"Well, I didn't know these wild turkeys were roosting here," Abe laughed. He roused them from their slumbers and said: "Boys, you're trying to saw the day off a little too short. It's got to run till you get to Clary's Grove. Better take those horses home and feed 'em."

The boys got up and yawned and stretched themselves and mounted their horses which had been tied to a bar and rode away in the darkness.

Next morning Abe and Samson set out for the woods soon after daylight.

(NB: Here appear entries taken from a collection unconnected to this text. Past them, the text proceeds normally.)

Organism: Cenchrus purpureus
Source: MapMan bin assignment (PLAZA 5.0)

Genes assigned to this bin (2):
- GWHGAORA035529
- GWHGAORA013522

MapMan bin: Lipid metabolism > lipid degradation > phospholipase activities > phospholipase A1 activities > phospholipase A1 (PA-PLA1)
Identifier: 5.7.2.1.2
Parent terms: is a Lipid metabolism > lipid degradation > phospholipase activities > phospholipase A1 activities
# Integrated stress response (ISR) signaling pathway - Prevotella jejuni
KEGG pathway pje04156
Organism: Prevotella jejuni (Prokaryotes > Bacteria > Bacteroidota > Prevotella)
Class: Cellular Processes > Cell growth and death

Genes:
- CRM71_10720: molecular chaperone HtpG [K04079]
- CRM71_02150: tRNA-Met [K14230]
- CRM71_12490: tRNA-Met [K14230]
- CRM71_12555: tRNA-Met [K14230]
- CRM71_06660: molecular chaperone DnaK [K04043]
- groL (CRM71_04575): chaperonin GroEL [K04077; EC 5.6.1.7]
Isomerases: intramolecular oxidoreductases (EC 5.3) in the metabolic network bigg_iAF692 of Methanosarcina barkeri MS

- Phosphoribosylanthranilate isomerase (irreversible) (PRAIi): N-(5-phospho-beta-D-ribosyl)anthranilate => 1-(2-carboxyphenylamino)-1-deoxy-D-ribulose 5-phosphate [cytoplasm]. Genes: Mbar_A3625. EC 5.3.1.24
- 1-(5-phosphoribosyl)-5-[(5-phosphoribosylamino)methylideneamino)imidazole-4-carboxamide isomerase (PRMICI): 1-(5-phospho-beta-D-ribosyl)-5-[(5-phospho-beta-D-ribosylamino)methylideneamino]imidazole-4-carboxamide => 5-[(5-phospho-1-deoxy-D-ribulos-1-ylimino)methylamino]-1-(5-phospho-beta-D-ribosyl)imidazole-4-carboxamide [cytoplasm]. Genes: Mbar_A1100 or Mbar_A1311. EC 5.3.1.16
- Ribose-5-phosphate isomerase (RPI): alpha-D-ribofuranose 5-phosphate <=> D-ribulose 5-phosphate + 2 H(+) [cytoplasm]. Genes: Mbar_A3172. EC 5.3.1.6
- RBPI (RBPI): alpha-D-ribose 1,5-bisphosphate => D-Ribulose 1,5-bisphosphate [cytoplasm]. Genes: Mbar_A2100. EC 5.3.1.29
- Glucose-6-phosphate isomerase (PGI): beta-D-fructose 6-phosphate <=> D-glucose 6-phosphate [cytoplasm]. Genes: Mbar_A1750. EC 5.3.1.9
- Triose-phosphate isomerase (TPI): glyceraldehyde 3-phosphate <=> 2 H(+) + dihydroxyacetone phosphate [cytoplasm]. Genes: Mbar_A0934. EC 5.3.1.1
- Mannose-6-phosphate isomerase (MAN6PI): beta-D-fructose 6-phosphate <=> alpha-D-mannose 6-phosphate [cytoplasm]. Genes: Mbar_A3140. EC 5.3.1.8
Organism: Cardamine hirsuta
Source: MapMan bin assignment (PLAZA 5.0)

Genes assigned to this bin (4):
CARHR127110, CARHR290270, CARHR004130, CARHR004140

MapMan bin: Cell cycle organisation > cytokinesis > cell-plate formation > SNARE cell-plate vesicle fusion complex > R-SNARE component VAMP721/VAMP722
Identifier: 13.4.2.3.4
Parent terms: is a Cell cycle organisation > cytokinesis > cell-plate formation > SNARE cell-plate vesicle fusion complex
# RNA processing > pre-mRNA splicing > spliceosome-associated non-snRNP MOS4-associated complex (MAC) > recruitment to spliceosome > arginine methyltransferase (PRMT5/CAU1)

Organism: Punica granatum
Source: MapMan bin assignment (PLAZA 5.0)

Genes assigned to this bin (1):
- PGR044G2633

Identifier: 16.2.5.3.1
Parent terms: is a RNA processing > pre-mRNA splicing > spliceosome-associated non-snRNP MOS4-associated complex (MAC) > recruitment to spliceosome
A KEGG organism pathway
Organism: Streptomyces globisporus (Prokaryotes > Bacteria > Actinomycetota > Streptomyces)

Reactions
* Anthranilate => Anthraniloyl-CoA. ATP + Anthranilate + CoA <=> AMP + Diphosphate + Anthraniloyl-CoA (R00982, EC 6.2.1.32). Catalysed by 2-aminobenzoate-CoA ligase: WQO_27525.
* Anthraniloyl-CoA => 2-Amino-5-oxocyclohex-1-enecarbonyl-CoA. Anthraniloyl-CoA + Oxygen + 2 NADH + 2 H+ <=> 2-Amino-5-oxocyclohex-1-enecarbonyl-CoA + H2O + 2 NAD+ (R03998, EC 1.14.13.40). Catalysed by anthraniloyl-CoA monooxygenase: WQO_27505.
* Anthraniloyl-CoA => 2-Amino-5-oxocyclohex-1-enecarbonyl-CoA. Anthraniloyl-CoA + Oxygen + 2 NADPH + 2 H+ <=> 2-Amino-5-oxocyclohex-1-enecarbonyl-CoA + H2O + 2 NADP+ (R03999, EC 1.14.13.40). Catalysed by anthraniloyl-CoA monooxygenase: WQO_27505.
* Benzoyl phosphate => Benzoate. Benzoyl phosphate + H2O <=> Benzoate + Orthophosphate (R01421, EC 3.6.1.7). Catalysed by acylphosphatase: WQO_26020.
* Phenol => 4-Hydroxybenzoate. 4-Hydroxybenzoate <=> Phenol + CO2 (R01238, EC 4.1.1.61). Catalysed by flavin prenyltransferase: WQO_14535.
* Crotonoyl-CoA => (S)-3-Hydroxybutanoyl-CoA. (S)-3-Hydroxybutanoyl-CoA <=> Crotonoyl-CoA + H2O (R03026, EC 4.2.1.17). Catalysed by enoyl-CoA hydratase: WQO_25090, WQO_29220.
* Benzamide => Benzoate. Benzamide + H2O <=> Benzoate + Ammonia (R05590, EC 3.5.1.4). Catalysed by amidase: WQO_22670, WQO_29165.

This pathway is Aminobenzoate degradation - Streptomyces globisporus.
KEGG pathway sgb00627
Class: Metabolism > Xenobiotics biodegradation and metabolism
EMBL GEMs Nocardia vinacea NBRC 16497, a genome-scale metabolic model of Nocardia vinacea NBRC 16497: subsystems with one or two reactions
The model file names no subsystems; reactions are grouped by the subsystem or pathway that their identifiers have in BiGG, VMH, KEGG or MetaCyc.

1 2 Propanediol Catabolism
- (R)-Propane-1,2-diol → H2O + Propanal in the cytosol. R Propane 1 2 diol dehydratase, no gene assigned.
- CoA + NAD+ + Propanal ⇌ H+ + NADH + Propanoyl-CoA in the cytosol. Methylmalonate-semialdehyde dehydrogenase (propanol) (EC 1.2.1.87), encoded by WP_040687122.1.

Benzoate degradation
- CoA + 3-Oxoadipyl-CoA → Acetyl-CoA + Succinyl-CoA in the cytosol. 3-oxoadipyl-CoA thiolase (EC 2.3.1.174), encoded by WP_040688165.1 or WP_040699403.1 or WP_040699707.1 or WP_040700050.1.

Urea cycle and metabolism of amino groups
- 4-Aminobutanal + H2O + NADP+ → 4-Aminobutanoate + 2 H+ + NADPH in the cytosol. 4-Aminobutyraldehyde:NAD+ oxidoreductase (EC 1.2.1.3), encoded by WP_040700887.1.

Aminosugars metabolism
- N-Acetyl-D-glucosamine 6-phosphate ⇌ N-Acetyl-D-glucosamine 1-phosphate in the cytosol. Phosphoacetylglucosamine mutase (EC 5.4.2.3), encoded by WP_040686693.1.

Pyruvate Met
- Acetyl phosphate + H2O → Acetate + H+ + Phosphate in the cytosol. Acylphosphatase (2) (EC 3.6.1.7), encoded by WP_040693405.1.

Purine synthesis
- Adenosine + GTP → AMP + GDP + H+ in the cytosol. Adenosine kinase, encoded by WP_040688527.1.
- Adenosine + DGTP → AMP + DGDP + H+ in the cytosol. Adenosine kinase, encoded by WP_040688527.1.

Transport of unknown mechanism
- Acetamide [extracellular space] ⇌ Acetamide [cytosol]. Acetamide transport, extracellular, no gene assigned.

Thiamine metabolism
- 5-amino-1-(5-phospho-D-ribosyl)imidazole + 2 H+ → 4-Amino-5-hydroxymethyl-2-methylpyrimidine + Glycolaldehyde + Phosphate in the cytosol. 4 amino 5 hydroxymethyl 2 methylpyrimidine synthetase, encoded by WP_040696652.1.

IMP Biosynthesis
- 5-amino-1-(5-phospho-D-ribosyl)imidazole + CO2 ⇌ 5-amino-1-(5-phospho-D-ribosyl)imidazole-4-carboxylate + H+ in the cytosol. Phosphoribosylaminoimidazole carboxylase (EC 4.1.1.21), encoded by (WP_040694941.1 and WP_051181627.1) or (WP_051181627.1 and WP_051181634.1).

Ubiquinone Biosynthesis
- 2-Demethylmenaquinone 8 + S-Adenosyl-L-methionine + H+ → S-Adenosyl-L-homocysteine + Menaquinol 8 in the cytosol. S-adenosylmethione:2-demthylmenaquinone methyltransferase (menaquinone 8), encoded by WP_040696117.1.

ATP-driven transport
- ATP [cytosol] + H2O [cytosol] + L-Arginine [extracellular space] → ADP [cytosol] + L-Arginine [cytosol] + H+ [cytosol] + Phosphate [cytosol]. L-arginine transport via ABC system (EC 3.6.3.21), encoded by WP_040688968.1 and WP_040692812.1 and WP_040692833.1.

Alternate Carbon and Nitrogen source, Amines and Polyamines Metabolism
- Betaine aldehyde + H2O + NADP+ → Glycine betaine + 2 H+ + NADPH in the cytosol. Betaine-aldehyde dehydrogenase (EC 1.2.1.8), encoded by WP_040687618.1 or WP_040701521.1.
- H2O + Choline sulfate → Choline + H+ + Sulfate in the cytosol. CHOLINE-SULFATASE-RXN (EC 3.1.6.6), encoded by WP_040690808.1.

Transport, ABC system
- ATP [cytosol] + H2O [cytosol] + Choline sulfate [periplasm] → ADP [cytosol] + H+ [cytosol] + Phosphate [cytosol] + Choline sulfate [cytosol]. Choline sulfate ABC transporter, encoded by WP_040695153.1 and WP_040701539.1 and WP_085998629.1.
- ATP [cytosol] + H2O [cytosol] + Urea [periplasm] → ADP [cytosol] + H+ [cytosol] + Phosphate [cytosol] + Urea [cytosol]. Urea transport via ABC system (periplasm), encoded by WP_040696473.1 and WP_040696476.1 and WP_040696481.1 and WP_040696536.1 and WP_085998652.1.

Methanogenesis
- H2O + 2 Ferredoxin (oxidized) 2[4Fe-4S] + Carbon monoxide → CO2 + 2 H+ + 2 Ferredoxin (reduced) 2[4Fe-4S] in the cytosol. CODH2r, encoded by WP_040701337.1 and WP_040701339.1 and WP_051183382.1.

Purine metabolism
- ATP + Deoxyguanosine → ADP + DGMP + H+ in the cytosol. Deoxyguanosine kinase (EC 2.7.1.113, 2.7.1.145, 2.7.1.74), no gene assigned.
- ATP + IDP → ADP + ITP in the cytosol. Nucleoside diphosphate kinase  ATPIDP (EC 2.7.4.6), encoded by WP_040687718.1.

Folate biosynthesis
- Dihydroneopterin → Glycolaldehyde + 2 Amino 4 hydroxy 6 hydroxymethyl 7 8 dihydropteridine in the cytosol. Dihydroneopterin aldolase, no gene assigned.
- Chorismate + Ammonium → 4-amino-4-deoxychorismate + H2O in the cytosol. PABB (EC 2.6.1.85), no gene assigned.

UTP/CTP de novo Synthesis
- (S)-Dihydroorotate + Menaquinone 6 ⇌ Orotate + Menaquinol 6 in the cytosol. DHORD3 (EC 1.3.3.1), encoded by WP_040691092.1.

Riboflavin metabolism
- GTP + 3 H2O → Formate + 2 H+ + Diphosphate + 2 5 Diamino 6 hydroxy 4 5 phosphoribosylamino pyrimidine in the cytosol. GTP cyclohydrolase II, encoded by WP_040692104.1 or WP_083897937.1.
- H+ + H2O + 2 5 Diamino 6 hydroxy 4 5 phosphoribosylamino pyrimidine → 5-Amino-6-(5'-phosphoribosylamino)uracil + Ammonium in the cytosol. Diaminohydroxyphosphoribosylaminopyrimidine deaminase, no gene assigned.

Methane metabolism
- Formate + NAD+ → CO2 + NADH in the cytosol. Formate dehydrogenase (EC 1.2.1.2), encoded by WP_040687691.1 and WP_040687692.1.

Wood Ljungadhl Pathway
- CO2 + H+ + Ferredoxin (reduced form 4:2) → Formate + Ferredoxin (oxidized form 4:2) in the cytosol. Formate Dehydrogenase(Ferredoxin dependent), encoded by WP_040691242.1.

Photosynthesis
- H+ + NADP+ + 2 Reduced ferredoxin ⇌ NADPH + 2 Oxidized ferredoxin in the cytosol. Ferredoxin---NADP+ reductase (EC 1.18.1.2), no gene assigned.
- H+ + NADPH + 0.5 O2 → H2O + NADP+ in the cytosol. Mehler reaction (EC 1.6.3.2), encoded by WP_040701449.1.

Respiratory chain
- NADP+ + Reduced ferredoxin ⇌ H+ + NADPH + Oxidized ferredoxin in the cytosol. FRDO (EC 1.18.1.2), encoded by WP_040692270.1 and WP_040692272.1.

Putative Transporters
- D-Galactarate [extracellular space] + H+ [extracellular space] ⇌ D-Galactarate [cytosol] + H+ [cytosol]. D-galactarte transport via proton symport, reversible, encoded by WP_051182314.1.
- D-Glucarate [extracellular space] + H+ [extracellular space] ⇌ D-Glucarate [cytosol] + H+ [cytosol]. D-glucarate transport via proton symport, reversible, encoded by WP_051182314.1.

One carbon pool by folate
- 5,6,7,8-Tetrahydrofolate + S Aminomethyldihydrolipoylprotein → 5,10-Methylenetetrahydrofolate + Ammonium + Dihydrolipolprotein in the cytosol. Glycine cleavage complex (EC 2.1.2.10), encoded by WP_040688514.1.

Galactose metabolism
- H2O + Tryptophanyl-beta-D-glucuronide → D-Glucuronate + H+ + L-Tryptophan in the cytosol. Beta-glucuronidase (tryptophanyl), no gene assigned.
- L-Tryptophan + UDP-D-glucuronate ⇌ UDP + Tryptophanyl-beta-D-glucuronide in the cytosol. Glucuronosyltransferase (tryptophanyl), no gene assigned.

Glyoxylate and dicarboxylate metabolism
- Glycolate + O2 → Glyoxylate + Hydrogen peroxide in the cytosol. Glycolate oxidase (EC 1.1.3.15), encoded by WP_040687003.1 or WP_083898480.1.
- Glyoxylate + H2O + NAD+ → 2 H+ + NADH + Oxalate in the cytosol. Glyoxylate oxidase, encoded by WP_040685755.1 or WP_040700887.1 or WP_040701521.1.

"I like that boy Harry," said Abe. "I reckon he's got good stuff in him. The way he landed on Bap McNoll was a caution. I like to see a feller come right up to the scratch, without an invitation just in the nick o' time, as he did."

"Did you see him jump in?" Samson asked.

"I saw everything some way. I saw you when ye loosened the ear o' John Callyhan. That tickled me. But the way I felt yesterday—honest, it seemed as if I could handle 'em all. That boy Harry is a likely young colt—strong and limber and well put together and broad between the eyes."

"An' gentle as a kitten," Samson added. "There never was a better face on a boy or a better heart behind it. We like him."

"Yes, sir. He's a well topped young tree—straight and sound and good timber. Looks as if that little girl o' Jack's was terribly took up with him. I don't wonder. There are not many boys like Harry around here."

"What kind of a girl is she?" Samson asked.

"Awful shy since the arrow hit her. She don't know what it means yet. She'll get used to that I reckon. She's a good girl and smart as a steel trap. Her father takes her out on the plains with him shooting. She can handle a gun as well as anybody and ride a horse as if she had growed to his back. Every body likes Bim but she has her own way of behaving and sometimes it's awful new-fashioned."